WHAT YOU NEED TO DO: The full set of records below is to be reproduced without a single alteration.

GIVEN ENTRIES:
Pathway: Citrate cycle (TCA cycle) - Aquifex aeolicus
KEGG pathway aae00020
Organism: Aquifex aeolicus (Prokaryotes > Bacteria > Aquificota > Aquifex)
Class: Metabolism > Carbohydrate metabolism

The citrate cycle (TCA cycle, Krebs cycle) is an important aerobic pathway for the final steps of the oxidation of carbohydrates and fatty acids. The cycle starts with acetyl-CoA, the activated form of acetate, derived from glycolysis and pyruvate oxidation for carbohydrates and from beta oxidation of fatty acids. The two-carbon acetyl group in acetyl-CoA is transferred to the four-carbon compound of oxaloacetate to form the six-carbon compound of citrate. In a series of reactions two carbons in citrate are oxidized to CO2 and the reaction pathway supplies NADH for use in the oxidative phosphorylation and other metabolic processes. The pathway also supplies important precursor metabolites including 2-oxoglutarate. At the end of the cycle the remaining four-carbon part is transformed back to oxaloacetate. According to the genome sequence data, many organisms seem to lack genes for the full cycle, but contain genes for specific segments.

## Citrate cycle (TCA cycle, Krebs cycle) (module M00009, partly present)
(1) Acetyl-CoA + Oxaloacetate <=> Citrate. Reaction R00351. No gene of this genome is placed on this step.
(2) Citrate <=> Isocitrate. Citrate <=> cis-Aconitate + H2O (R01325, EC 4.2.1.3). Catalysed by aconitate hydratase: aco (aq_1784). Then: Isocitrate <=> cis-Aconitate + H2O (R01900, EC 4.2.1.3). Catalysed by aconitate hydratase: aco. Alternatively: Citrate <=> Isocitrate (R01324, EC 4.2.1.3). Catalysed by aconitate hydratase: aco.
(3) Isocitrate => 2-Oxoglutarate. Isocitrate + NADP+ <=> Oxalosuccinate + NADPH + H+ (R01899, EC 1.1.1.42). Catalysed by isocitrate dehydrogenase: icd (aq_1512). Then: Oxalosuccinate <=> 2-Oxoglutarate + CO2 (R00268, EC 1.1.1.42). Catalysed by isocitrate dehydrogenase: icd. Alternatively: Isocitrate + NADP+ <=> 2-Oxoglutarate + CO2 + NADPH + H+ (R00267, EC 1.1.1.42). Catalysed by isocitrate dehydrogenase: icd.
(4) 2-Oxoglutarate + Enzyme N6-(lipoyl)lysine => [Dihydrolipoyllysine-residue succinyltransferase] S-succinyldihydrolipoyllysine. Reaction R00621 then R03316 or R01700. No gene of this genome is placed on this step.
(5) [Dihydrolipoyllysine-residue succinyltransferase] S-succinyldihydrolipoyllysine <=> Succinyl-CoA + Enzyme N6-(dihydrolipoyl)lysine. Reaction R02570. No gene of this genome is placed on this step.
(6) Enzyme N6-(dihydrolipoyl)lysine <=> Enzyme N6-(lipoyl)lysine. Enzyme N6-(dihydrolipoyl)lysine + NAD+ <=> Enzyme N6-(lipoyl)lysine + NADH + H+ (R07618, EC 1.8.1.4). Catalysed by dihydrolipoyl dehydrogenase: lpdA (aq_736).
(7) Succinyl-CoA <=> Succinate. ATP + Succinate + CoA <=> ADP + Orthophosphate + Succinyl-CoA (R00405, EC 6.2.1.5). Catalysed by succinyl-CoA synthetase alpha subunit: sucD2 (aq_1622); succinyl-CoA synthetase beta subunit: sucC2 (aq_1620).
(8) Succinate <=> Fumarate. Reaction R02164. No gene of this genome is placed on this step.
(9) Fumarate <=> (S)-Malate. (S)-Malate <=> Fumarate + H2O (R01082, EC 4.2.1.2). Catalysed by fumarate hydratase subunit alpha: fumB (aq_1780); fumarate hydratase subunit beta: fumX (aq_1679).
(10) (S)-Malate <=> Oxaloacetate. (S)-Malate + NAD+ <=> Oxaloacetate + NADH + H+ (R00342, EC 1.1.1.37). Catalysed by malate dehydrogenase: mdh2 (aq_1665), mdh1 (aq_1782).

## Further reactions
Pyruvate <=> Acetyl-CoA. 2 Reduced ferredoxin + Acetyl-CoA + CO2 + 2 H+ <=> 2 Oxidized ferredoxin + Pyruvate + CoA (R01196, EC 1.2.7.1). Catalysed by pyruvate ferredoxin oxidoreductase alpha subunit: forA2 (aq_1167), forA1 (aq_1195); pyruvate ferredoxin oxidoreductase beta subunit: forB2 (aq_1168), forB1 (aq_1196); pyruvate ferredoxin oxidoreductase delta subunit: fdx2 (aq_1171a); pyruvate ferredoxin oxidoreductase gamma subunit: forG2 (aq_1169), forG1 (aq_1200).
Pyruvate => Oxaloacetate. ATP + Pyruvate + HCO3- <=> ADP + Orthophosphate + Oxaloacetate (R00344, EC 6.4.1.1). Catalysed by pyruvate carboxylase subunit A: accC2 (aq_1470); pyruvate carboxylase subunit B: oadA (aq_1614).

## Modules complete in this genome
Pyruvate oxidation, pyruvate => acetyl-CoA (M00307)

ANSWER SPACE:
Pathway: Citrate cycle (TCA cycle) - Aquifex aeolicus
KEGG pathway aae00020
Organism: Aquifex aeolicus (Prokaryotes > Bacteria > Aquificota > Aquifex)
Class: Metabolism > Carbohydrate metabolism

The citrate cycle (TCA cycle, Krebs cycle) is an important aerobic pathway for the final steps of the oxidation of carbohydrates and fatty acids. The cycle starts with acetyl-CoA, the activated form of acetate, derived from glycolysis and pyruvate oxidation for carbohydrates and from beta oxidation of fatty acids. The two-carbon acetyl group in acetyl-CoA is transferred to the four-carbon compound of oxaloacetate to form the six-carbon compound of citrate. In a series of reactions two carbons in citrate are oxidized to CO2 and the reaction pathway supplies NADH for use in the oxidative phosphorylation and other metabolic processes. The pathway also supplies important precursor metabolites including 2-oxoglutarate. At the end of the cycle the remaining four-carbon part is transformed back to oxaloacetate. According to the genome sequence data, many organisms seem to lack genes for the full cycle, but contain genes for specific segments.

## Citrate cycle (TCA cycle, Krebs cycle) (module M00009, partly present)
(1) Acetyl-CoA + Oxaloacetate <=> Citrate. Reaction R00351. No gene of this genome is placed on this step.
(2) Citrate <=> Isocitrate. Citrate <=> cis-Aconitate + H2O (R01325, EC 4.2.1.3). Catalysed by aconitate hydratase: aco (aq_1784). Then: Isocitrate <=> cis-Aconitate + H2O (R01900, EC 4.2.1.3). Catalysed by aconitate hydratase: aco. Alternatively: Citrate <=> Isocitrate (R01324, EC 4.2.1.3). Catalysed by aconitate hydratase: aco.
(3) Isocitrate => 2-Oxoglutarate. Isocitrate + NADP+ <=> Oxalosuccinate + NADPH + H+ (R01899, EC 1.1.1.42). Catalysed by isocitrate dehydrogenase: icd (aq_1512). Then: Oxalosuccinate <=> 2-Oxoglutarate + CO2 (R00268, EC 1.1.1.42). Catalysed by isocitrate dehydrogenase: icd. Alternatively: Isocitrate + NADP+ <=> 2-Oxoglutarate + CO2 + NADPH + H+ (R00267, EC 1.1.1.42). Catalysed by isocitrate dehydrogenase: icd.
(4) 2-Oxoglutarate + Enzyme N6-(lipoyl)lysine => [Dihydrolipoyllysine-residue succinyltransferase] S-succinyldihydrolipoyllysine. Reaction R00621 then R03316 or R01700. No gene of this genome is placed on this step.
(5) [Dihydrolipoyllysine-residue succinyltransferase] S-succinyldihydrolipoyllysine <=> Succinyl-CoA + Enzyme N6-(dihydrolipoyl)lysine. Reaction R02570. No gene of this genome is placed on this step.
(6) Enzyme N6-(dihydrolipoyl)lysine <=> Enzyme N6-(lipoyl)lysine. Enzyme N6-(dihydrolipoyl)lysine + NAD+ <=> Enzyme N6-(lipoyl)lysine + NADH + H+ (R07618, EC 1.8.1.4). Catalysed by dihydrolipoyl dehydrogenase: lpdA (aq_736).
(7) Succinyl-CoA <=> Succinate. ATP + Succinate + CoA <=> ADP + Orthophosphate + Succinyl-CoA (R00405, EC 6.2.1.5). Catalysed by succinyl-CoA synthetase alpha subunit: sucD2 (aq_1622); succinyl-CoA synthetase beta subunit: sucC2 (aq_1620).
(8) Succinate <=> Fumarate. Reaction R02164. No gene of this genome is placed on this step.
(9) Fumarate <=> (S)-Malate. (S)-Malate <=> Fumarate + H2O (R01082, EC 4.2.1.2). Catalysed by fumarate hydratase subunit alpha: fumB (aq_1780); fumarate hydratase subunit beta: fumX (aq_1679).
(10) (S)-Malate <=> Oxaloacetate. (S)-Malate + NAD+ <=> Oxaloacetate + NADH + H+ (R00342, EC 1.1.1.37). Catalysed by malate dehydrogenase: mdh2 (aq_1665), mdh1 (aq_1782).

## Further reactions
Pyruvate <=> Acetyl-CoA. 2 Reduced ferredoxin + Acetyl-CoA + CO2 + 2 H+ <=> 2 Oxidized ferredoxin + Pyruvate + CoA (R01196, EC 1.2.7.1). Catalysed by pyruvate ferredoxin oxidoreductase alpha subunit: forA2 (aq_1167), forA1 (aq_1195); pyruvate ferredoxin oxidoreductase beta subunit: forB2 (aq_1168), forB1 (aq_1196); pyruvate ferredoxin oxidoreductase delta subunit: fdx2 (aq_1171a); pyruvate ferredoxin oxidoreductase gamma subunit: forG2 (aq_1169), forG1 (aq_1200).
Pyruvate => Oxaloacetate. ATP + Pyruvate + HCO3- <=> ADP + Orthophosphate + Oxaloacetate (R00344, EC 6.4.1.1). Catalysed by pyruvate carboxylase subunit A: accC2 (aq_1470); pyruvate carboxylase subunit B: oadA (aq_1614).

## Modules complete in this genome
Pyruvate oxidation, pyruvate => acetyl-CoA (M00307)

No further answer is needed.